Task to carry out
Return exactly the lines of the records below, starting at the line that contains "Homo sapiens, Harmonizome" and ending at the line that contains "Association: gene-cell line", with both of those lines kept.

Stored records
NALM16
Homo sapiens, Harmonizome dataset DepMap CRISPR Gene Dependency

B-Lymphoblastic Leukemia/Lymphoma cell line (Cancer Dependency Map)

Link: https://depmap.org/portal/cell_line/ACH-001993
Set type: cell line
Association: gene-cell line associations by sensitivity of cell line to gene knockdown
Measurement: relative cell proliferation

Genes (680):
ERAS, HIVEP2, TFDP2, ERG, PLCB1, LPAR5, PRLH, NFATC3, ESRRB, PHLPP1, ID3, P2RX1, SERPINA1, RASA2, TSKS, POFUT2, CIROZ, NEURL1B, POR, ITPR2, COL18A1, OR8D1, LEF1, BDKRB1, CSNK1D,
ZNF592, KCNJ6, AQP1, SERPINA6, ADSS1, ANKH, NALCN, EVL, ASIC4, DYNC2I1, NMB, ASB3, IGFBP1, SSTR4, CIMAP2, RASGRF2, BAIAP3, ZSCAN5A, MEF2C, PAX4, SPI1, NRP2, DUOXA2, ATP6V0A2, TMED9,
FAM162A, CORO1B, SPPL3, OR6F1, PAX5, ZNF777, FGF18, MLNR, KAT2B, DNASE1L1, RTL1, ALAS2, OGFOD3, KIF1B, SLC25A29, PARD6G, PACS2, OPRK1, RPL3L, MSI2, ATF7IP, TRIM8, BNIP5, LRP2, DNASE1,
PRICKLE3, EPB42, CDSN, ETNK2, LIMS2, OR2Y1, GUCA1B, GRP, EBF1, MN1, WFIKKN1, SLC14A1, APOC3, CRYM, RUNX1, SSPN, IFNLR1, DOK6, EFHD2, ELFN1, GRXCR1, SLC25A23, PTCH2, ZBTB7C, RSPO4,
WDR6, MYO5B, SOX4, S100Z, ZNF384, TSGA13, KIF26A, FRMD6, UNC93A, TRIB2, BID, ZNF18, GRIA1, FAM181A, MAGEB3, PTGR3, MYL3, IDH3G, GRM2, APOM, KBTBD11, DNMT3B, RALGAPA2, LRP8, TBX4,
CATIP, KLHL35, CNTF, CAPN3, CCL14, SIGLEC1, DLK1, CDK5, CLIP3, SAP25, B4GALNT3, TRIM54, KCTD16, CCDC9, ATN1, PCDHB6, FZD9, PAN3, UNC45B, FAH, EXOC6, SLC16A8, CDC42BPB, GPR27, SELENON,
TSPAN15, BSX, INTU, LAMB2, XCR1, TALDO1, RCE1, FSTL1, HSD11B1, IRF4, KDM5C, GARIN1A, FBXW5, VPS8, AFF4, ARHGAP23, FOXN4, CPA4, FUT2, PBX4, SUV39H1, CRYGN, ASPRV1, GPR132, MAGEA8,
CADM1, RIMKLB, GCSAML, COX6A2, CFAP410, RIC8A, HIP1, TRIM56, GRHPR, TMBIM1, SLC23A3, CTNNBIP1, NFATC1, RASL10A, EHD2, ZNF608, COL25A1, CUEDC1, FUT6, GLRX2, TLR2, GNAQ, PITPNM3, TMEM268, STK10,
TCL1A, GLB1L3, MAST2, SACK1E, CENPF, LCP2, KRTCAP3, CCDC33, SELENOW, NAB2, SYCE1L, CMTM4, PTGES3, SMURF1, ERMAP, LZTR1, PAPLN, DCLK2, ZNF185, MROH7, NLRP5, ZNF746, H3C10, VCPKMT, NWD1,
HSPB1, SLC6A20, NEK1, PLD4, NTF3, RPL10L, ADCY9, ZC3H4, PDZD8, HERC5, VIPR2, FAT2, CNTNAP1, KRTAP3-2, PPL, SGPP1, PCDHGA4, AVP, HSPG2, C16orf86, IRGC, SMIM1, OTP, CNOT12, BLOC1S4,
GCNT3, LRRC74A, KRT12, EGR1, ABTB1, COL4A2, ZNF385B, SEL1L3, DYNC1LI1, EREG, LEMD3, KCNJ11, CROCC, PPP2R5B, SLC17A4, FHDC1, TEX13B, THAP4, DMRTA1, PRM2, SAMD15, SLC33A2, PIK3CD, PRLHR, NTSR2,
PLEKHG5, SLC66A2, PLEKHB1, SLC5A6, PANX2, C1QTNF4, SNX21, CNPY4, FDX1, CTNS, ADGRG7, MYB, HTR1D, MAG, SMOC1, TRPM4, C6, SLC37A2, SMPDL3B, CDH15, WDR17, OR2C3, PLEKHG4B, IGSF5, CNIH4,
FBXO44, TEX36, ACYP2, TKFC, C1QTNF7, SHROOM3, ZSCAN18, APC, COTL1, RPS6KA1, ERG28, FGF11, TUBA1A, GLYAT, BHMT2, SERINC2, EPC1, OR52I1, AK7, CEP170B, RAC3, IL5, ASAP2, FNDC10, SLC26A9,
SLC25A43, BIRC2, SLC12A2, TAMALIN, CREG2, DCAF10, FAM219B, IL15, DMD, SHISA7, WDR83OS, PM20D2, MKS1, HNRNPUL2, SERPINA4, GATD1, SLIT1, AIPL1, C6orf136, OR10K1, FAABTP, VEGFA, CEP164, UBE4B, CABP7,
ZNF326, SCN2A, MOS, DPPA4, TOMM5, GARIN4, WDR62, PHYKPL, TGFBRAP1, NFASC, LDHD, TMEM74B, ADGRL1, WIPF1, CALML5, PRAM1, MIB1, ZDHHC12, NTPCR, KIF1A, KRTAP19-1, TMCO5A, KMT2A, COP1, ANHX,
SUSD2, NPAS1, TMEM132D, PCDHA13, CTNND2, VWF, PLA2G4D, FBXL13, PRKX, KIFC3, CFAP91, CDX2, ARHGEF25, NR2F6, PNKD, SFT2D3, GCGR, CCND3, STIM2, A3GALT2, SLC2A8, RD3, FGF2, TNFRSF13C, SYTL3,
MANF, MELTF, PROCA1, AK2, NAA80, TM4SF5, CBFB, KLHDC1, ACAP3, ADAMTS15, UNC5CL, OR1N2, SOCS4, HIF1AN, SLC12A4, DCAF5, PRR22, ST8SIA3, NFKBIB, GATAD1, HOXD13, TTBK1, CFAP73, CCT8L2, SLC35A1,
LYPLA1, BDKRB2, OTX1, RHOJ, CCDC184, CTBP2, CRACR2B, ZBTB45, DALRD3, KCNK7, PI4K2B, CCN4, SENP5, RTL8B, EXOC3L4, CCIN, C2orf68, MKI67, RTL8A, SLC25A19, USH1G, SCRIB, TRIM28, KCNE3, TRPC5,
ASTL, LAGE3, SCX, DET1, CYP2J2, CYB561D1, NAA38, FUT7, TAS2R10, NPAS2, NLRX1, POLDIP3, SMARCD1, CBY2, HABP2, SDHAF1, OR5M11, TRPM6, SH3TC1, ATP1B3, NKX2-3, DCAF15, RTN4RL2, AGXT, ADAM8,
SMARCC1, TEX44, CDC25A, IL17D, IGF2, SMIM5, IWS1, COL2A1, NECTIN2, DMRTB1, H1-2, LRRC38, FGA, PTPRU, POMGNT2, RPRML, APOE, ZMYND8, LYG2, IL36RN, CSMD2, SLC7A6, RESP18, FKBP1A, IDUA,
LGALS4, GPR153, YWHAQ, XPC, HEATR4, CYP27A1, C3orf38, EPHA1, OR1J2, TMC2, IZUMO2, PCDHGB3, GPR156, OTUD3, EPC2, SLC19A3, IRAK1BP1, CHCHD3, DNAJC19, CIC, FLVCR2, VTCN1, ABCA2, REXO4, ZFAND5,
RBFOX1, FLT4, SPZ1, PTGER4, CEBPA, C16orf95, NHERF2, CDKN2A, C1QTNF8, YTHDF2, PCGF1, BPIFB4, KCNH6, ZNF671, ZNF223, NMNAT1, SPOCK2, CXCL16, PPP2R2C, KHDC4, GRIN2B, TMIGD3, TIMP1, CLTA, RPS6KL1,
RAB13, MUC17, LRAT, KIAA2013, AGRN, RIPOR3, USP47, TAS2R38, SBK1, DNAJC16, PANX3, INSM1, RNF215, CIMIP2A, COBL, MED15, TADA2B, ZEB2, PLAU, PRCC, CEP43, CDH4, MLIP, SLX9, HOXD11,
CDX4, VGLL1, LRRC37A3, RABIF, CADPS2, CRAMP1, ICMT, TMEM242, METTL2A, FBXL14, IZUMO1, ACHE, ABHD5, NTN1, ADO, OR2D2, FFAR4, NHERF4, FAM229A, MGARP, SYNPO2L, CCDC24, HYAL2, BAIAP2L2, HDHD3,
MTHFR, SSH3, TMEM176B, FUT4, PDCL, OR5A1, PLAAT5, FAM107A, ARID1A, TOGARAM2, PPP1R16A, CST2, NSMF, AZU1, HEXD, DLD, DCAF4L2, ITGA11, BRPF1, H2AC25, NPB, NFE2L3, HSD11B2, TMEM151B, ART1,
UNK, STRIP1, CEP131, PRMT6, BARX1, KLHDC3, CLIP2, HAVCR1, FAM135B, DCAF8L2, BFSP2, SNAP47, TNKS, PCDHGB2, SETD2, ELOF1, EMILIN2, GPA33, CPE, OR9I1, HS3ST3B1, VPS9D1, TMX2, PAQR5, SPACA4,
THAP10, BEX5, C9orf43, MTFP1, FSCN3, DRD5, CD163L1, CARM1, ELF1, RAPGEF4, PRSS33, DHODH, PPM1E, CPD, LRP11, PBXIP1, ZFX, CLNK, MXRA7, DISP3, PGAM4, STAR, EIF4EBP3, NEURL1, DRAP1,
CSF2, LRRC1, NMRK2, LPO, MALSU1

Written solution
Homo sapiens, Harmonizome dataset DepMap CRISPR Gene Dependency

B-Lymphoblastic Leukemia/Lymphoma cell line (Cancer Dependency Map)

Link: https://depmap.org/portal/cell_line/ACH-001993
Set type: cell line
Association: gene-cell line associations by sensitivity of cell line to gene knockdown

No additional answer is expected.